By "uniquely divisible", I guess you mean torsion-free and divisible, i.e., $Q$ is a $\mathbb{Q}$-vector space. If so, the answer to your question is that every such exact sequence splits.

It is enough to show $\mathrm{Ext}(Q, \mathbb{Z}/n) = 0$. We have an exact sequence

$$\hom(Q, \mathbb{Z}/n) \to \mathrm{Ext}(Q, \mathbb{Z}) \stackrel{ \cdot n}{\to} \mathrm{Ext}(Q, \mathbb{Z}) \to \mathrm{Ext}(Q, \mathbb{Z}/n) \to \mathrm{Ext}^2(Q, \mathbb{Z})$$

where the first and last terms are zero.
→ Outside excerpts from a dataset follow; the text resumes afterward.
CXCL1 (Growth-regulated alpha protein) [extracellular] up-regulates the activity of CXCR2 [receptor] by binding.
  Evidence (PMID 38309677; Homo sapiens): CXCL1 produces cellular chemotactic activity by binding to the CXC chemokine receptor 2 (CXCR2). In PC, this chemokine has been associated with a variety of carcinogenic mechanisms, including oncogene-induced senescence (OIS), angiogenesis, cancer metastasis, and immunosuppressive microenvironments

CXCL1 [extracellular] up-regulates Neutrophil_activation (phenotype) (indirect).
  Evidence (PMID 35022267; Homo sapiens, neutrophil): Chemotherapy-induced infiltration of neutrophils promotes pancreatic cancer metastasis via Gas6/AXL signalling axis. neutrophils are recruited to the metastatic liver via CXCL1 and 2 secretion by metastatic tumour cells. These neutrophils express growth arrest specific 6 (Gas6) which leads to AXL receptor activation on tumour cells enabling their regrowth.Taken together, these results show that the neutrophil attracting cytokines Cxcl1 and 2 are highly expressed in metastatic livers in response to gemcitabine withdrawal and this favours CXCR2-dependent recruitment of neutrophils at the hepatic metastatic site.

CXCL8 (Interleukin-8) [extracellular] up-regulates CXCR1 [receptor] by binding.
  Evidence (PMID 11350788; Homo sapiens): Il-8 activates both the cxcr1 and the cxcr2 on microvascular endothelial cells, using different signal transduction cascades.

CXCL8 [extracellular] up-regulates Inflammation (phenotype) (indirect).
  Evidence (PMID 18231581; Homo sapiens): Induction and over-production of proinflammatory cytokines and chemokines, such as IL-6, IL-8, TNF-a and INF-c, were considered to be main mediators in the pathogenesis of SARS

CXCL8 [extracellular] up-regulates Angiogenesis (phenotype) (indirect).
  Evidence (PMID 17326328): More than a dozen different proteins have been identified as angiogenic activators, including vascular endothelial growth factor (VEGF), basic fibroblast growth factor (bFGF), angiogenin, transforming growth factor (TGF)-α, TGF-β, tumor necrosis factor (TNF)-α, platelet-derived endothelial growth factor, granulocyte colony-stimulating factor, placental growth factor, interleukin-8, hepatocyte growth factor, and epidermal growth factor

CXCL8 [extracellular] up-regulates CXCR2 [receptor] by binding.
  Evidence (PMID 11350788; Homo sapiens): Il-8 activates both the cxcr1 and the cxcr2 on microvascular endothelial cells, using different signal transduction cascades.

CCL5 (C-C motif chemokine 5) [extracellular] up-regulates Metastasis (phenotype) (indirect).
  Evidence (PMID 38339310; Homo sapiens, pancreatic cancer cell): This suggests CCL5 not only remodels the PDAC TME to benefit tumor cells, but can also enhance the tumor cell's metastatic potential.

CCL5 [extracellular] up-regulates the activity of CCR5 [receptor] by binding.
  Evidence (PMID 38339310; Homo sapiens, pancreatic cancer cell): CCL5, also known RANTES (regulated on activation, normal T cell expressed and secreted), is a potent chemoattractant for a variety of leukocytes, including T cells, mono- cytes, NK cells, and basophils, signaling via the CCR1, CCR3, and CCR5 cell surface receptors [59]. Among these receptors, CCL5 has the highest affinity for CCR5.

MMP9 (Matrix metalloproteinase-9) [extracellular] up-regulates Cellular_extravasation (phenotype) (indirect).
  Evidence (PMID 38339310; Homo sapiens, pancreatic cancer cell): Given that MMP-9 is able to degrade the ECM, which is an essential step in tumor cell extravasation and metastasis, and it is highly expressed in PDAC, CXCL12 may be playing a similar role in upregulating MMPs in PDAC

CSF2RA (Granulocyte-macrophage colony-stimulating factor receptor subunit alpha) [extracellular] up-regulates the activity of JAK2 by binding.
  Evidence (PMID 8977526; Homo sapiens): JAK2 is a primary kinase regulating all the known activities of GM-CSF. JAK2 mediates GM-CSF induced c-fos activation through receptor phosphorylation and Shc/PTP 1D activation.

AXL (Tyrosine-protein kinase receptor UFO) [extracellular] up-regulates Metastasis (phenotype) (indirect).
  Evidence (PMID 35022267; Homo sapiens): Gas6 and its main receptor AXL are overexpressed in pancreatic cancer and their expression correlates with poor prognosis.Gas6/AXL signalling in cancer cells is associated with tumour cell proliferation, epithelial mesenchymal transition and metastases.

AXL [extracellular] up-regulates the activity of Epithelial-mesenchymal_transition (phenotype) by binding.
  Evidence (PMID 35022267; Homo sapiens, neutrophil): Gas6 and its main receptor AXL are overexpressed in pancreatic cancer and their expression correlates with poor prognosis.Gas6/AXL signalling in cancer cells is associated with tumour cell proliferation, epithelial mesenchymal transition and metastases.

CXCL12 (Stromal cell-derived factor 1) [extracellular] up-regulates CXCR4 [receptor] by binding.
  Evidence (PMID 11859124; Homo sapiens): To study the role of the sdf-1/cxcr4-chemokine/receptor system as a regulator of vertebrate development, we isolated and characterized a cdna encoding sdf-1 of the lower vertebrate xenopus laevis (xsdf-1). Recombinant xsdf-1 was produced in insect cells, purified, and functionally characterized. Although xsdf-1 is only 64-66% identical with its mammalian counterparts, it is indistinguishable from human (h)sdf-1alpha in terms of activating both x. laevis cxcr4 and hcxcr4. Thus, both xsdf-1 and hsdf-1alpha promoted cxcr4-mediated activation of heterotrimeric g(i2) in a cell-free system and induced release of intracellular calcium ions in and chemotaxis of intact lymphoblastic cells.

CCL20 (C-C motif chemokine 20) [extracellular] up-regulates the activity of CCR6 [receptor] by binding.
  Evidence (PMID 11035086; Homo sapiens, T-lymphocyte, dendritic cell): Liver and activation-regulated chemokine (LARC), also designated macrophage inflammatory protein-3alpha (MIP-3alpha), Exodus, or CCL20, is a C-C chemokine that attracts immature dendritic cells and memory T lymphocytes, both expressing CCR6. LARC/MIP-3α is exerting its activity through binding to CCR6 (11, 12, 18, 19, 20), which is not shared by any other known chemokine. CCR6 is found to be expressed on immature dendritic cells and memory T lymphocytes as well as on B lymphocytes, in various lymphoid organs, and in pancreas

DDR1 (Epithelial discoidin domain-containing receptor 1) [extracellular] increases the expression of CXCL5 by transcriptional regulation (indirect).
  Evidence (PMID 34237033; Homo sapiens, MDA-Panc-28 cell): We demonstrate that collagen-induced DDR1 activation in cancer cells is a major stimulus for CXCL5 production, resulting in the recruitment of tumor-associated neutrophils (TANs), the formation of neutrophil extracellular traps (NETs), and subsequent cancer cell invasion and metastasis.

From Hilton-Stammbach, A Course in Homological Algebra exercise 6.1 (p. 109), we have that $\mathrm{Ext}(Q, \mathbb{Z})$ is divisible if $Q$ is torsionfree, and $\mathrm{Ext}(Q, \mathbb{Z})$ is torsionfree if $Q$ is divisible. Hence in our case $\mathrm{Ext}(Q, \mathbb{Z})$ is torsionfree and divisible, hence a $\mathbb{Q}$-vector space, and so multiplication by $n$ is an isomorphism and the claim follows.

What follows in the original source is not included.